Source records:
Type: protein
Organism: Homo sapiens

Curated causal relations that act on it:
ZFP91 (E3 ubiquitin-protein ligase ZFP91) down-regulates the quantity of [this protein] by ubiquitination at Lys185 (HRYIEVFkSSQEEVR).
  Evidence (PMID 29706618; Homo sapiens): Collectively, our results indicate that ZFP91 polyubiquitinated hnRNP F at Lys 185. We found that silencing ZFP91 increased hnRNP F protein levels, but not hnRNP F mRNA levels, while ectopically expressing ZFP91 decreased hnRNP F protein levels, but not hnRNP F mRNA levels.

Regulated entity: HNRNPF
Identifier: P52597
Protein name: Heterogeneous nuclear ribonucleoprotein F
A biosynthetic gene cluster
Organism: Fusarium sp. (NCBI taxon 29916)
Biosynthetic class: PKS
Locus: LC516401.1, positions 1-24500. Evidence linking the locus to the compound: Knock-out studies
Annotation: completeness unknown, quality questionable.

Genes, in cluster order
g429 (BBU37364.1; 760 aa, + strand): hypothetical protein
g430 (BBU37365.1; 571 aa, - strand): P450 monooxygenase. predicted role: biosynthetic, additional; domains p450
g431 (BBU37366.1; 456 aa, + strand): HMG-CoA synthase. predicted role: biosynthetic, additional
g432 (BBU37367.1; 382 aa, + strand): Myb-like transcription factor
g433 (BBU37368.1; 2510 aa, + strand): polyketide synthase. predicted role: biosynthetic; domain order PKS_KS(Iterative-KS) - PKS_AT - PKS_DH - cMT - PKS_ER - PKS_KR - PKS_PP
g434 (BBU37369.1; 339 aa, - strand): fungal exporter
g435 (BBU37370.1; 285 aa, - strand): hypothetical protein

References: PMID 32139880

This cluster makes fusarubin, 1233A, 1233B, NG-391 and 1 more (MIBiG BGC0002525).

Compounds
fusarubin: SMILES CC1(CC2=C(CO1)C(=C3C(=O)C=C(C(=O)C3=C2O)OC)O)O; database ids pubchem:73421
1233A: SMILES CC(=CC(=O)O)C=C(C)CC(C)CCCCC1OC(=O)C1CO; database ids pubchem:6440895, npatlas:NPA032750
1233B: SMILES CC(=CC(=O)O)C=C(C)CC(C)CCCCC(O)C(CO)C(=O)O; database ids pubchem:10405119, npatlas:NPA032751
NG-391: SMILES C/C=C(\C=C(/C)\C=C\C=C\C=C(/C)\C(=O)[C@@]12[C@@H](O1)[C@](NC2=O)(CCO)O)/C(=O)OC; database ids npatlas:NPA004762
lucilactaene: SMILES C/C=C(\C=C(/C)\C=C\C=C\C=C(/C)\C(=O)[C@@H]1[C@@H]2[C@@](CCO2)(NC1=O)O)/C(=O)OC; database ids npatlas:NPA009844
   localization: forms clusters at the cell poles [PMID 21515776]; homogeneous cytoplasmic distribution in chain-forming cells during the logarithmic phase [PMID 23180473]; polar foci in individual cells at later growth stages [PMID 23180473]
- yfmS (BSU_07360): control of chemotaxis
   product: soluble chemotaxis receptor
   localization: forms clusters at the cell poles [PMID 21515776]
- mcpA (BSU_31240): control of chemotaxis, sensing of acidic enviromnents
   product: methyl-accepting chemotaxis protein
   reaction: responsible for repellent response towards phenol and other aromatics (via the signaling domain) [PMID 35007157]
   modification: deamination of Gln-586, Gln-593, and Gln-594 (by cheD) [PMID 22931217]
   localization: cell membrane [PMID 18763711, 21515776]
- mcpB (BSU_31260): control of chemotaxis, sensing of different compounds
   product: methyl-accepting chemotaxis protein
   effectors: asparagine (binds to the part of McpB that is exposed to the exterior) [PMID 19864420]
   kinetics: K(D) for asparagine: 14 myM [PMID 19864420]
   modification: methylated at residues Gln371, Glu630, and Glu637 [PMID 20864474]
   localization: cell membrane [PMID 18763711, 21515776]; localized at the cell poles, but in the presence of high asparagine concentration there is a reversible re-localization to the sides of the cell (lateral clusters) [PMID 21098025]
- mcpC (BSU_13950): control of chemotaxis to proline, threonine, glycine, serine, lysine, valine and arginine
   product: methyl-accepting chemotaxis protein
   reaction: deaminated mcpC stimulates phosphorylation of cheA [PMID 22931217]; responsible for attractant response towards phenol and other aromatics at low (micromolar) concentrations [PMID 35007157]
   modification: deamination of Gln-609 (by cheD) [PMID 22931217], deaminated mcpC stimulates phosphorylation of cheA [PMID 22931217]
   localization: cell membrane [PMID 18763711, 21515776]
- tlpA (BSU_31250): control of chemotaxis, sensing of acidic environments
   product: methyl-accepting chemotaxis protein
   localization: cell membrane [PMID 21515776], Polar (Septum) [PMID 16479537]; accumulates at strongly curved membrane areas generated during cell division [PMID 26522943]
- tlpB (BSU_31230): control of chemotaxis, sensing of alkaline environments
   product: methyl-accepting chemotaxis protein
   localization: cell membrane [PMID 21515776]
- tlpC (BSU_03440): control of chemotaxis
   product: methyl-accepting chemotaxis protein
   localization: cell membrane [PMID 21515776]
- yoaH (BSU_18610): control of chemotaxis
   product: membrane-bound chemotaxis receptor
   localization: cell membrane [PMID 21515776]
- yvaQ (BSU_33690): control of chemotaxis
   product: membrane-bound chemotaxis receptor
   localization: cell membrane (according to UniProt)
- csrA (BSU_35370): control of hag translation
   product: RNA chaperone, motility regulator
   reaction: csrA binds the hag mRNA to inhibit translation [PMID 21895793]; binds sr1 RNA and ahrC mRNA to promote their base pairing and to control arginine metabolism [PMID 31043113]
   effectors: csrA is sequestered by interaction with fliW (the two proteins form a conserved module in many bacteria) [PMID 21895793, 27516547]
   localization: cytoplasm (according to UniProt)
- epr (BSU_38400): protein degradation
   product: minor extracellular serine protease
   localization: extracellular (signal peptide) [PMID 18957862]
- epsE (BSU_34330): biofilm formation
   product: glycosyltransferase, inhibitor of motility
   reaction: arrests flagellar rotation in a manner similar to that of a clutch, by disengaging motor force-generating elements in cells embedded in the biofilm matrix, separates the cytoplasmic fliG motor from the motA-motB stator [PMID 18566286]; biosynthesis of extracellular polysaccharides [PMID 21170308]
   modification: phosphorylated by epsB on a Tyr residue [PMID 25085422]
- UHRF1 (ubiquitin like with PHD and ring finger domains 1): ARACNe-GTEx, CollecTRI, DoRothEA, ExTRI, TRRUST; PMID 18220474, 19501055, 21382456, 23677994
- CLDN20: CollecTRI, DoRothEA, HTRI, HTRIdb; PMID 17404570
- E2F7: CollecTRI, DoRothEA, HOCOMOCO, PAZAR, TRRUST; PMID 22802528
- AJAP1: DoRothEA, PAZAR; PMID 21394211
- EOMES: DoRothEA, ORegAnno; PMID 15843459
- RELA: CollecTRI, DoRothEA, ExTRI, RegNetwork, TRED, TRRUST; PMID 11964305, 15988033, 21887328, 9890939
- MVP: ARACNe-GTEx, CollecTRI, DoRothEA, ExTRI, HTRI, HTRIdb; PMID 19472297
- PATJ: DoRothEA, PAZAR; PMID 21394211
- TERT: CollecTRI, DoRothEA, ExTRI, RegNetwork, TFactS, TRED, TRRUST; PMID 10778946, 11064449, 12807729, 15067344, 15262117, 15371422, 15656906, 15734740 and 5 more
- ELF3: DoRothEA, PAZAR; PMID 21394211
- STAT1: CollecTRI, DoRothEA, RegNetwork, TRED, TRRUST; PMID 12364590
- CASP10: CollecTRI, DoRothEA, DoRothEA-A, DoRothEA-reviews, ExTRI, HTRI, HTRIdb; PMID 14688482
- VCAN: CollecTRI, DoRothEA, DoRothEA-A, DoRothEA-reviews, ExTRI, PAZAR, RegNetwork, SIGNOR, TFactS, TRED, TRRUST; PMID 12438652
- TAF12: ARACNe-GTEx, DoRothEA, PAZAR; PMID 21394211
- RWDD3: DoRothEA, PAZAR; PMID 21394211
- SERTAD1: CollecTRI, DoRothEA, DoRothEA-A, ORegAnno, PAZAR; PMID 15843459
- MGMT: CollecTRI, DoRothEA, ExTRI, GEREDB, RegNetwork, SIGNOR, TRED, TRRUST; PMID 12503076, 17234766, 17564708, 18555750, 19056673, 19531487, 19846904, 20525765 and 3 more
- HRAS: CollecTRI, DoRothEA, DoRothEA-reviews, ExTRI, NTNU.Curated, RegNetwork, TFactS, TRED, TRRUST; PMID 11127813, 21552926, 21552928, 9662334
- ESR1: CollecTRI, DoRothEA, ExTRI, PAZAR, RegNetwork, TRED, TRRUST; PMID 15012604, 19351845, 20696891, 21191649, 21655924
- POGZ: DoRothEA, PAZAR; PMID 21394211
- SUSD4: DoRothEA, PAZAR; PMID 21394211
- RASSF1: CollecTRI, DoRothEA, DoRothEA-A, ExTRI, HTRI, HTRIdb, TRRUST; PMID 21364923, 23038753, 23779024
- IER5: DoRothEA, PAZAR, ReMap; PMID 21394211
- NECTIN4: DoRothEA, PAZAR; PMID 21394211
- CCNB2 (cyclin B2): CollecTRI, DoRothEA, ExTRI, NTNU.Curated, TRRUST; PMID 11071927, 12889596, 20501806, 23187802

YOUR GOAL: Print the lines above, unchanged, from the start of the records to the line with "ZFP91 (E3 ubiquitin-protein", including that final line.

REPLY TO THE TASK:
Type: protein
Organism: Homo sapiens

Curated causal relations that act on it:
ZFP91 (E3 ubiquitin-protein ligase ZFP91) down-regulates the quantity of [this protein] by ubiquitination at Lys185 (HRYIEVFkSSQEEVR).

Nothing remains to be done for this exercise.